• **Saved data entries**:

::::::

Organism: Homo sapiens
Source: ChEA3 tissue library, endocrine glands
Content: genes co-expressed with the factor in samples of this tissue

Co-expressed genes (300):
CTC1, HES7, UBAP2, TMC5, SNHG32, GNL3, CCAR1, RABGGTB, DKC1, ZNF75A, C19orf48P, TAF1D, BLTP3A, FSD2, NPM1P14, RPL21, CSKMT, CDC5L, EIF4A2, FCGR2A, SETP5, SIAE, NOP58, RANBP1, TRO,
COX7C, UST, TMEM107, SCUBE2, NDUFS7, RBMX, DDX39B, RP11-701H24.9, ADCY9, FASTKD4, RPL3, UBAP2L, NOP56, CCNL1, HINT3, ADCY3, JAM3, HOXB4, RPL17, DPP9, ZNF638, AC069368.3, CTD-3105H18.16, RP11-196G11.1, ARL2-SNX15,
GNPTAB, CH17-385C13.2, SNHG33, RACK1, GDF7, TMEM45B, MAGED4, RPL13A, RP11-20I23.1, SPPL2B, WBP1, MS4A4A, H4C16, NAP1L1P2, C12orf57, RTL1, SYNE3, RSL1D1, PCDHGC4, ADORA3, NOP53, PLA2G12AP1, CTD-2554C21.1, NEK8, SMURF2,
RP11-345J4.3, MRPS12, H2BC21, CRPPA, TMEM170B, C19orf44, RPL32, RP11-301M17.1, MS4A14, U91328.2, TEX22, ATP5MK, XXBAC-B562F10.12, RPS8, ZMYM2, ZNF133, PML, RNF126P1, FZD4, VSIG8, PHB2, ABCF3, CH507-42P11.1, C2orf42, EEF1B2,
HCRTR1, PPP1R26P1, AC009065.1, C10orf62, RP11-536C10.12, CHST8, EEF1A1P5, RPL4, SYS1-DBNDD2, SP5, RP11-514O12.4, H2BC7, ADRB2, EIF4A1, H4C5, WAS, FTH1P10, KB-1183D5.16, AC007559.1, RP11-51L5.7, RP11-112J1.3, MSNP1, RSL24D1P1, CTD-2207O23.12, ARGFX,
RPL21P12, ANKRD34A, PAICSP4, AC097533.1, RP11-206F17.2, PPP1R14BP2, RP4-559A3.7, SETD9, PBX2P1, KLF15, ABHD17AP4, DNAJB12, FTOP1, DUSP15, ADGRF3, RPL14P1, AC007229.3, EGFLAM, GAL3ST2, PPP1R16B, SLED1, TEX101, H2BC6, RTP4, ATP5MC3,
FAM177B, RP5-837I24.1, RNF39, H3-7, H2AC21, RFESD, ALOX12P1, CEP83, NKD1, MC5R, H3C11, CH17-125A10.1, ZGPAT, AQP9, ACSBG2, TRAV26-2, ACOX1, RP11-1217F2.9, RP11-174O3.3, RPL13, RARB, TRAV4, TIMP4, ARMC12, C14orf132,
H2AC12, PHKA1P1, HEATR5A, AC003002.6, RP11-540D14.8, RP4-665N4.4, DIXDC1, TFAP2B, RPL18A, RP1-179P9.3, PLET1, RP1-317E23.6, ABCB5, METTL15P1, CDS2, SLC38A6, H2BC8, AL022578.1, MRC1, CTD-2224J9.8, RPS13, TNMD, RP11-286H14.4, AC019097.7, ABCD2,
H3C6, MSX1, CABLES1, PXT1, P2RY13, ABC13-47656900H15.1, KLHL2P1, PDCD5P1, CATSPERE, RP11-872D17.8, WDR87, CROCCP4, CTD-2006C1.13, CRB2, PCDHB14, PDGFRL, RCOR2, C19orf67, ASPDH, IPO7P2, RP11-277E18.2, AC092066.6, PDE2A, KB-67B5.12, RP11-98H4.1,
FAR1P1, SMIM3, PPP1R1AP1, DCHS1, RHOQP3, RP11-74M13.5, MBTPS2, AD000671.6, JAK3, MN1, SEMA4D, PIK3R5, HERC2P10, SLC25A20, TBC1D16, AC010646.3, SLC22A23, XRCC6P3, TRIM60P17, RP11-441M10.1, SKA2P1, HMGB3P24, HDC, AC005154.8, RPL23A,
LPAR1, C2CD4B, AAK1, TRAT1, HLA-W, CTD-2535L24.2, EEF1DP2, IRAK3, RAB1C, HOXD9, ADAMTS2, TRAV13-1, CTB-133G6.1, WRAP53, RP11-475E11.9, FTH1P11, EED, RP1-136J15.5, RP11-565P22.6, ZNF324B, DEPP1, AC021106.1, IL32, WDR74, TLR1,
ARHGEF40, RP11-381O7.3, SRP68, GTF2IP9, SOX10, RP11-420K14.1, ILF2P1, SLC9C2, FBXL22, CYCSP26, RP11-347C12.3, FAM187B2P, OR10AE3P, TAGAP, RP11-554D15.2, GTF2F2P2, HNRNPCL3, TEPSIN, RPL5, KCTD8, HNRNPCL4, BPIFA4P, AC003002.4, AC067940.1, FAM74A3

Transcription factor: ZBED9 (SCAN domain containing 3)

::::::

What is needed is an exact transcription of every record above.

Organism: Homo sapiens
Source: ChEA3 tissue library, endocrine glands
Content: genes co-expressed with the factor in samples of this tissue

Co-expressed genes (300):
CTC1, HES7, UBAP2, TMC5, SNHG32, GNL3, CCAR1, RABGGTB, DKC1, ZNF75A, C19orf48P, TAF1D, BLTP3A, FSD2, NPM1P14, RPL21, CSKMT, CDC5L, EIF4A2, FCGR2A, SETP5, SIAE, NOP58, RANBP1, TRO,
COX7C, UST, TMEM107, SCUBE2, NDUFS7, RBMX, DDX39B, RP11-701H24.9, ADCY9, FASTKD4, RPL3, UBAP2L, NOP56, CCNL1, HINT3, ADCY3, JAM3, HOXB4, RPL17, DPP9, ZNF638, AC069368.3, CTD-3105H18.16, RP11-196G11.1, ARL2-SNX15,
GNPTAB, CH17-385C13.2, SNHG33, RACK1, GDF7, TMEM45B, MAGED4, RPL13A, RP11-20I23.1, SPPL2B, WBP1, MS4A4A, H4C16, NAP1L1P2, C12orf57, RTL1, SYNE3, RSL1D1, PCDHGC4, ADORA3, NOP53, PLA2G12AP1, CTD-2554C21.1, NEK8, SMURF2,
RP11-345J4.3, MRPS12, H2BC21, CRPPA, TMEM170B, C19orf44, RPL32, RP11-301M17.1, MS4A14, U91328.2, TEX22, ATP5MK, XXBAC-B562F10.12, RPS8, ZMYM2, ZNF133, PML, RNF126P1, FZD4, VSIG8, PHB2, ABCF3, CH507-42P11.1, C2orf42, EEF1B2,
HCRTR1, PPP1R26P1, AC009065.1, C10orf62, RP11-536C10.12, CHST8, EEF1A1P5, RPL4, SYS1-DBNDD2, SP5, RP11-514O12.4, H2BC7, ADRB2, EIF4A1, H4C5, WAS, FTH1P10, KB-1183D5.16, AC007559.1, RP11-51L5.7, RP11-112J1.3, MSNP1, RSL24D1P1, CTD-2207O23.12, ARGFX,
RPL21P12, ANKRD34A, PAICSP4, AC097533.1, RP11-206F17.2, PPP1R14BP2, RP4-559A3.7, SETD9, PBX2P1, KLF15, ABHD17AP4, DNAJB12, FTOP1, DUSP15, ADGRF3, RPL14P1, AC007229.3, EGFLAM, GAL3ST2, PPP1R16B, SLED1, TEX101, H2BC6, RTP4, ATP5MC3,
FAM177B, RP5-837I24.1, RNF39, H3-7, H2AC21, RFESD, ALOX12P1, CEP83, NKD1, MC5R, H3C11, CH17-125A10.1, ZGPAT, AQP9, ACSBG2, TRAV26-2, ACOX1, RP11-1217F2.9, RP11-174O3.3, RPL13, RARB, TRAV4, TIMP4, ARMC12, C14orf132,
H2AC12, PHKA1P1, HEATR5A, AC003002.6, RP11-540D14.8, RP4-665N4.4, DIXDC1, TFAP2B, RPL18A, RP1-179P9.3, PLET1, RP1-317E23.6, ABCB5, METTL15P1, CDS2, SLC38A6, H2BC8, AL022578.1, MRC1, CTD-2224J9.8, RPS13, TNMD, RP11-286H14.4, AC019097.7, ABCD2,
H3C6, MSX1, CABLES1, PXT1, P2RY13, ABC13-47656900H15.1, KLHL2P1, PDCD5P1, CATSPERE, RP11-872D17.8, WDR87, CROCCP4, CTD-2006C1.13, CRB2, PCDHB14, PDGFRL, RCOR2, C19orf67, ASPDH, IPO7P2, RP11-277E18.2, AC092066.6, PDE2A, KB-67B5.12, RP11-98H4.1,
FAR1P1, SMIM3, PPP1R1AP1, DCHS1, RHOQP3, RP11-74M13.5, MBTPS2, AD000671.6, JAK3, MN1, SEMA4D, PIK3R5, HERC2P10, SLC25A20, TBC1D16, AC010646.3, SLC22A23, XRCC6P3, TRIM60P17, RP11-441M10.1, SKA2P1, HMGB3P24, HDC, AC005154.8, RPL23A,
LPAR1, C2CD4B, AAK1, TRAT1, HLA-W, CTD-2535L24.2, EEF1DP2, IRAK3, RAB1C, HOXD9, ADAMTS2, TRAV13-1, CTB-133G6.1, WRAP53, RP11-475E11.9, FTH1P11, EED, RP1-136J15.5, RP11-565P22.6, ZNF324B, DEPP1, AC021106.1, IL32, WDR74, TLR1,
ARHGEF40, RP11-381O7.3, SRP68, GTF2IP9, SOX10, RP11-420K14.1, ILF2P1, SLC9C2, FBXL22, CYCSP26, RP11-347C12.3, FAM187B2P, OR10AE3P, TAGAP, RP11-554D15.2, GTF2F2P2, HNRNPCL3, TEPSIN, RPL5, KCTD8, HNRNPCL4, BPIFA4P, AC003002.4, AC067940.1, FAM74A3

Transcription factor: ZBED9 (SCAN domain containing 3)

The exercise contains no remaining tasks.